Leslie Joan Baier is an American scientist with a specific focus on the genetic pathophysiology of type 2 diabetes. She is a senior investigator in diabetes molecular genetics at the National Institute of Diabetes and Digestive and Kidney Diseases. She has an undergraduate degree from Lawrence University and a Ph.D. from the University of Michigan. Gary Nabel played an important role in her doctorate research. Now, she continues to do research on her special interest: Indigenous peoples compared to those who obtain diabetes. She has slowly moved to the peoples of Phoenix instead of Indigenous peoples. Baier has several publications of her own, and many collaborating publications.

== Education ==
In 1982, Baier graduated from Lawrence University in Appleton, Wisconsin. There, she obtained a bachelor of arts in biology and chemistry. After undergrad, she attended the University of Michigan and graduated in 1990 with a Ph.D. in cell and molecular biology. During her time at the University of Michigan, she grew close to her doctoral advisor, Gary Nabel. He inspired her to write her dissertation that was titled "Isolation and characterization of a human DNA binding protein which contains an Antp homeobox sequence." She also has extra training at Arizona State University in Phoenix, postdoctorate.

== Current career ==
After obtaining her Ph.D., Baier began working at the Phoenix Epidemiology and Clinical Research Branch as the senior investigator in the Diabetes Molecular Genetics Section. This branch is part of the National Institute of Diabetes and Digestive and Kidney Diseases. Baier has a high focus on Indigenous peoples and how diabetes affects their communities, as they are extremely susceptible to type 2 diabetes. Baier works closely with the Pima Indian Community and has now branched out to poor communities in central Phoenix. Along with scientific research, Baier is an adjunct professor at the University of Arizona College of Medicine in Tucson and at Arizona State University in Phoenix. She frequently mentors students attending high school, community college and undergraduate programs. In addition to lower level degrees and schooling, Baier often spends time with postbaccalaureate and postdoctoral trainees.

== Research ==
Baier's research is focused on finding genetic links to type 2 diabetes and obesity in Indigenous people such as the Pima Community. She and Robert Hanson, M.D., M.P.H., focus on people's genetics to understand who is most likely to get sick. If they are able to spot this early, they are more likely to help them to stay healthy and to determine what treatment makes the most sense for each person's unique body. Baier and Hanson are discovering "hidden" genes that cause diabetes by examining the distinct DNA of Indigenous populations. Instead of employing a generic strategy that might not work, they are leveraging this information to develop individualized medicines that are tailored to each person's unique genetic composition.

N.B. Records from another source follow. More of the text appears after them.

[Reaction sequence 86]
(1) Nitrate <=> Nitrite. Reaction R00798 (DM76_2203, narH, DM76_1041, narI), as in step 1 of reaction sequence 60.
(2) Nitrite <=> Nitric oxide. Nitric oxide + H2O + Ferricytochrome c <=> Nitrite + Ferrocytochrome c + H+ (R00783, EC 1.7.2.1). Catalysed by nitrite reductase (NO-forming): DM76_3599, nirK (DM76_3638). Alternatively: Nitric oxide + H2O + Oxidized azurin <=> Nitrite + Reduced azurin + H+ (R00785, EC 1.7.2.1). Catalysed by nitrite reductase (NO-forming): DM76_3599, nirK.
(3) Nitric oxide <=> Nitrous oxide. 2 Nitric oxide + 2 Ferrocytochrome c + 2 H+ <=> Nitrous oxide + 2 Ferricytochrome c + H2O (R00294, EC 1.7.2.5). Catalysed by nitric oxide reductase subunit B: DM76_1979, DM76_3598.
(4) Nitrous oxide <=> Nitrogen. Nitrogen + 2 Ferricytochrome c + H2O <=> Nitrous oxide + 2 Ferrocytochrome c + 2 H+ (R02804, EC 1.7.2.4). Catalysed by nitrous-oxide reductase: nosZ (DM76_2852).

[Reaction sequence 87]
(1) D-Glucuronate <=> D-Fructuronate. Reaction R01482. No gene of this genome is placed on this step.
(2) D-Fructuronate <=> D-Mannonate. D-Mannonate + NAD+ <=> D-Fructuronate + NADH + H+ (R02454, EC 1.1.1.57). Catalysed by fructuronate reductase: DM76_3625.
(3) D-Mannonate <=> 2-Dehydro-3-deoxy-D-gluconate. D-Mannonate <=> 2-Dehydro-3-deoxy-D-gluconate + H2O (R05606, EC 4.2.1.8). Catalysed by mannonate dehydratase: DM76_3627.
(4) 2-Dehydro-3-deoxy-D-gluconate <=> 2-Dehydro-3-deoxy-6-phospho-D-gluconate. ATP + 2-Dehydro-3-deoxy-D-gluconate <=> ADP + 2-Dehydro-3-deoxy-6-phospho-D-gluconate (R01541, EC 2.7.1.45). Catalysed by 2-dehydro-3-deoxygluconokinase: DM76_2819, DM76_3149.
(5) 2-Dehydro-3-deoxy-6-phospho-D-gluconate <=> Pyruvate + D-Glyceraldehyde 3-phosphate. Reaction R05605 (eda), as in step 4 of reaction sequence 43.

[Reaction sequence 88]
(1) Xanthine <=> Urate. Reaction R02103 (xdhA, xdhB), as in step 7 of reaction sequence 28.
(2) Urate <=> 5-Hydroxyisourate. Reaction R02106 or R09514. No gene of this genome is placed on this step.
(3) 5-Hydroxyisourate <=> 5-Hydroxy-2-oxo-4-ureido-2,5-dihydro-1H-imidazole-5-carboxylate. Reaction R06601. No gene of this genome is placed on this step.
(4) 5-Hydroxy-2-oxo-4-ureido-2,5-dihydro-1H-imidazole-5-carboxylate <=> (S)-Allantoin. 5-Hydroxy-2-oxo-4-ureido-2,5-dihydro-1H-imidazole-5-carboxylate <=> (S)-Allantoin + CO2 (R06604, EC 4.1.1.97). Catalysed by 2-oxo-4-hydroxy-4-carboxy-5-ureidoimidazoline decarboxylase: uraD (DM76_139).
(5) (S)-Allantoin <=> Allantoate. (S)-Allantoin + H2O <=> Allantoate (R02425, EC 3.5.2.5). Catalysed by allantoinase: DM76_140.
(6) Allantoate <=> Urea. Allantoate + H2O <=> (S)-Ureidoglycolate + Urea (R02422, EC 3.5.3.4). Catalysed by allantoicase: alc (DM76_138), alc (DM76_636).

[Reaction sequence 89]
(1) D-Glucose 1-phosphate <=> ADP-glucose. Reaction R00948. No gene of this genome is placed on this step.
(2) ADP-glucose <=> Amylose. Reaction R02421. No gene of this genome is placed on this step.
(3) Amylose <=> Starch (R02110, EC 2.4.1.18). Catalysed by 1,4-alpha-glucan branching enzyme: glgB (DM76_2777).
(4) Starch <=> Maltodextrin. Starch + n H2O <=> (n+1) Maltodextrin (R11261, EC 3.2.1.68). Catalysed by isoamylase: glgX (DM76_2776).
(5) Maltodextrin <=> 1-alpha-D-[(1->4)-alpha-D-Glucosyl](n-1)-alpha-D-glucopyranoside (R01824, EC 5.4.99.15). Catalysed by (1->4)-alpha-D-glucan 1-alpha-D-glucosylmutase: treY (DM76_2773).
(6) 1-alpha-D-[(1->4)-alpha-D-Glucosyl](n-1)-alpha-D-glucopyranoside <=> alpha,alpha-Trehalose. 1-alpha-D-[(1->4)-alpha-D-Glucosyl](n-1)-alpha-D-glucopyranoside + H2O <=> alpha,alpha-Trehalose + Maltodextrin (R11256, EC 3.2.1.141). Catalysed by maltooligosyltrehalose trehalohydrolase: treZ (DM76_2775).

[Reaction sequence 90]
(1) Tetrahydrofolate <=> 5,10-Methylenetetrahydrofolate. Reaction R00945 (DM76_2365, glyA2), as in step 4 of reaction sequence 21.
(2) 5,10-Methylenetetrahydrofolate <=> 5,10-Methenyltetrahydrofolate. 5,10-Methylenetetrahydrofolate + NADP+ <=> 5,10-Methenyltetrahydrofolate + NADPH (R01220, EC 1.5.1.5). Catalysed by methylenetetrahydrofolate dehydrogenase (NADP+) / methenyltetrahydrofolate cyclohydrolase: DM76_2209.
(3) 5,10-Methenyltetrahydrofolate <=> 10-Formyltetrahydrofolate. 5,10-Methenyltetrahydrofolate + H2O <=> 10-Formyltetrahydrofolate + H+ (R01655, EC 3.5.4.9). Catalysed by methylenetetrahydrofolate dehydrogenase (NADP+) / methenyltetrahydrofolate cyclohydrolase: DM76_2209.
(4) 10-Formyltetrahydrofolate <=> Tetrahydrofolate. Reaction R00943. No gene of this genome is placed on this step.

[Reaction sequence 91]
(1) Pantothenate <=> D-4'-Phosphopantothenate. ATP + Pantothenate <=> ADP + D-4'-Phosphopantothenate (R03018, EC 2.7.1.33). Catalysed by type III pantothenate kinase: coaX (DM76_751).
(2) D-4'-Phosphopantothenate <=> (R)-4'-Phosphopantothenoyl-L-cysteine. Reaction R04230 or R04231. No gene of this genome is placed on this step.
(3) (R)-4'-Phosphopantothenoyl-L-cysteine <=> Pantetheine 4'-phosphate. Reaction R03269. No gene of this genome is placed on this step.
(4) Pantetheine 4'-phosphate <=> Dephospho-CoA. ATP + Pantetheine 4'-phosphate <=> Diphosphate + Dephospho-CoA (R03035, EC 2.7.7.3). Catalysed by pantetheine-phosphate adenylyltransferase: coaD (DM76_1047).
(5) Dephospho-CoA <=> CoA. ATP + Dephospho-CoA <=> ADP + CoA (R00130, EC 2.7.1.24). Catalysed by dephospho-CoA kinase: coaE (DM76_711).

[Reaction sequence 92]
(1) Pyruvate <=> (R)-2-Methylmalate. Reaction R07399. No gene of this genome is placed on this step.
(2) (R)-2-Methylmalate <=> 2-Methylmaleate. (R)-2-Methylmalate <=> 2-Methylmaleate + H2O (R03896, EC 4.2.1.35). Catalysed by 3-isopropylmalate/(R)-2-methylmalate dehydratase large subunit: leuC; 3-isopropylmalate/(R)-2-methylmalate dehydratase small subunit: leuD.
(3) 2-Methylmaleate <=> D-erythro-3-Methylmalate. 2-Methylmaleate + H2O <=> D-erythro-3-Methylmalate (R03898, EC 4.2.1.35). Catalysed by 3-isopropylmalate/(R)-2-methylmalate dehydratase large subunit: leuC; 3-isopropylmalate/(R)-2-methylmalate dehydratase small subunit: leuD.
(4) D-erythro-3-Methylmalate <=> 2-Oxobutanoate. 2-Oxobutanoate + CO2 + NADH + H+ <=> D-erythro-3-Methylmalate + NAD+ (R00994, EC 1.1.1.85). Catalysed by 3-isopropylmalate dehydrogenase: leuB.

=== The big picture: Research broken down ===

==== Genes v. Environment ====
Developing type 2 diabetes is not simply because people are eating similar foods or moving around less. Baier's research suggests that although someone's environment (food and exercise) plays a role, people's DNA (genetics) determine how our bodies react to that environment.

==== How the research is done ====
Baier and Hanson use custom research tools developed for this community rather than standardised tests. Their methods include custom genetic maps, the GPR158 discovery, and the insulin connection.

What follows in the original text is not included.